Humans have two βTrCP paralogs: βTrCP1 (also known as FBXW1 or BTRC) and βTrCP2 (also known as FBXW11) with indistinguishable biochemical properties. Indeed, they share 86% identical amino acids in the F-box responsible for substrate specificity [33]. The two proteins are encoded by distinct genes localized on 10q24.32 for BTRC and 5q35.1 for FBXW11 [15, 34]. The expression of BTRC and FBXW11 mRNAs was studied by a semi-quantitative RT-PCR in our panel of MCL cell lines (Granta519, JeKo1, JVM2, Mino, NCEB1, REC1 and Z138 cells; Additional file 2: Table S5). The FBXW11 gene was expressed at a basal low level; by contrast, BTRC gene was expressed in all tested cells although with various levels (data not shown). Some commercially available antibodies against βTrCP detect unrelated proteins in western blots [35]. However, we validated an antibody directed against the βTrCP1 protein using Granta519 and MINO cells transiently transfected with pcDNA3-Flag-βTrCP1 and −2 expression plasmids ([26], data not shown). Two forms of βTrCP1 were detected in JeKo1, NCEB1 and REC1 cells. Etoposide treatment had no effects on βTrCP1 level in MCL cells (Fig. 4d). Moreover, the analysis of βTrCP1 level in the panel of MCL cells revealed a heterogeneous expression with no correlation with the magnitude of response towards etoposide (Fig. 4e). These data suggested that βTrCP was not altered in REC1 cells and not involved in cells resistance.

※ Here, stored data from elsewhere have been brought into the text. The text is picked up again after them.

MNXR135604: reaction in the MetaNetX namespace

Reaction: all-trans-zeaxanthin = thermozeaxanthin-13
Not balanced or not checked.
Compounds:
- all-trans-zeaxanthin (MNXM1364630; chebi:27547), C40H56O2, charge 0, SMILES CC1=C(/C=C/C(C)=C/C=C/C(C)=C/C=C/C=C(C)/C=C/C=C(C)/C=C/C2=C(C)C[C@@H](O)CC2(C)C)C(C)(C)C[C@H](O)C1
- thermozeaxanthin-13 (MNXM1372551; metacycM:CPD-19671), C59H90O8, charge 0, SMILES CC1=C(/C=C/C(C)=C/C=C/C(C)=C/C=C/C=C(C)/C=C/C=C(C)/C=C/C2=C(C)C[C@@H](OC3O[C@H](COC(=O)CCCCCCCCCC(C)C)[C@@H](O)[C@H](O)[C@H]3O)CC2(C)C)C(C)(C)C[C@H](O)C1

The same reaction in each source database:
- ModelSEED rxn07422: Zeaxanthin = Thermozeaxanthin-13
    L98.0  Pyogenic granuloma
    L98.1  Factitial dermatitis
    L98.2  Febrile neutrophilic dermatosis [Sweet]
    L98.3  Eosinophilic cellulitis [Wells]
    L98.4  Chronic ulcer of skin, not elsewhere classified
    L98.5  Mucinosis of skin
    L98.6  Other infiltrative disorders of skin and subcutaneous tissue
    L98.8  Other specified disorders of skin and subcutaneous tissue
    L98.9  Disorder of skin and subcutaneous tissue, unspecified
  L99  Other disorders of skin and subcutaneous tissue in diseases classified elsewhere
    L99.0  Amyloidosis of skin
    L99.8  Other specified disorders of skin and subcutaneous tissue in diseases classified elsewhere

13. Diseases of the musculoskeletal system and connective tissue (M00-M99)
M00-M03  Infectious arthropathies
  M00  Pyogenic arthritis
    M00.0  Staphylococcal arthritis and polyarthritis
    M00.1  Pneumococcal arthritis and polyarthritis
    M00.2  Other streptococcal arthritis and polyarthritis
    M00.8  Arthritis and polyarthritis due to other specified bacterial agents
    M00.9  Pyogenic arthritis, unspecified
  M01  Direct infections of joint in infectious and parasitic diseases classified elsewhere
    M01.0  Meningococcal arthritis
    M01.1  Tuberculous arthritis
    M01.2  Arthritis in Lyme disease
    M01.3  Arthritis in other bacterial diseases classified elsewhere
    M01.4  Rubella arthritis
    M01.5  Arthritis in other viral diseases classified elsewhere
    M01.6  Arthritis in mycoses
    M01.8  Arthritis in other infectious and parasitic diseases classified elsewhere
  M02  Reactive arthropathies
    M02.0  Arthropathy following intestinal bypass
    M02.1  Postdysenteric arthropathy
    M02.2  Postimmunization arthropathy
    M02.3  Reiter disease
    M02.8  Other reactive arthropathies
    M02.9  Reactive arthropathy, unspecified
  M03  Postinfective and reactive arthropathies in diseases classified elsewhere
    M03.0  Postmeningococcal arthritis
    M03.1  Postinfective arthropathy in syphilis
    M03.2  Other postinfectious arthropathies in diseases classified elsewhere
    M03.6  Reactive arthropathy in other diseases classified elsewhere
M05-M14  Inflammatory polyarthropathies
  M05  Seropositive rheumatoid arthritis
    M05.0  Felty syndrome
    M05.1  Rheumatoid lung disease
    M05.2  Rheumatoid vasculitis
    M05.3  Rheumatoid arthritis with involvement of other organs and systems
    M05.8  Other seropositive rheumatoid arthritis
    M05.9  Seropositive rheumatoid arthritis, unspecified
  M06  Other rheumatoid arthritis
    M06.0  Seronegative rheumatoid arthritis
    M06.1  Adult-onset Still disease
    M06.2  Rheumatoid bursitis
    M06.3  Rheumatoid nodule
    M06.4  Inflammatory polyarthropathy
    M06.8  Other specified rheumatoid arthritis
    M06.9  Rheumatoid arthritis, unspecified
  M07  Psoriatic and enteropathic arthropathies
    M07.0  Distal interphalangeal psoriatic arthropathy
    M07.1  Arthritis mutilans
    M07.2  Psoriatic spondylitis
    M07.3  Other psoriatic arthropathies
    M07.4  Arthropathy in Crohn disease [regional enteritis]
    M07.5  Arthropathy in ulcerative colitis
    M07.6  Other enteropathic arthropathies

The 26S proteasome is a macromolecular machinery composed of the 20S catalytic core and the 19S regulator [36]. The 20S core complex is shaped as a cylinder formed by a stack of four rings, each ring consisting in seven distinct subunits. The two outer rings are made of the α subunits (α1-α7); they mediate the interaction with the 19S regulatory core. The two inner rings are made of the β subunits (β1-β7); they possess at least three distinct proteolytic activities that can be monitored using specific fluorogenic substrates: Suc-LLVY-AMC, Z-ARR-AMC, and Z-LLE-AMC, respectively. β1, β2 and β5 subunits are referred to as having caspase-, trypsin-, and chymotrypsin-like activities based on their preference for cleaving peptides [36]. We further analyzed the 20S proteasome activity in cell lysates from either non-treated JeKo1 and REC1 cells or following a treatment with various proteasome inhibitors. In all cell extracts, chymotrypsin-, trypsin-, and caspase-like activities increased over time to reach a plateau at 60 min (data not shown). Therefore, we compared cells in various culture conditions at that time. As presented in Fig. 5 (left and right histograms), chymotrypsin and caspase-like activities were similar for JeKo1 and REC1 cells and inhibited by a MG-132 treatment. In agreement with our data, MG-132 binds with a high affinity the β5 site and a lower activity the β1 site of the proteasome [36]. In sharp contrast, the trypsin-like activity of the β2 site in REC1 cells was reduced compared to JeKo1 cells (p = 0.00083229 with the t-test). Whatever the initial activity, it was reduced to the same extent after bortezomib or leupeptin treatments (Fig. 5, middle panel). Bortezomib and leupeptin are both inhibitors of the trypsin-like activity [36]. These results showed that the trypsin-like activity of the 20S core particle is lowered in REC1 cells compared to JeKo1 cells.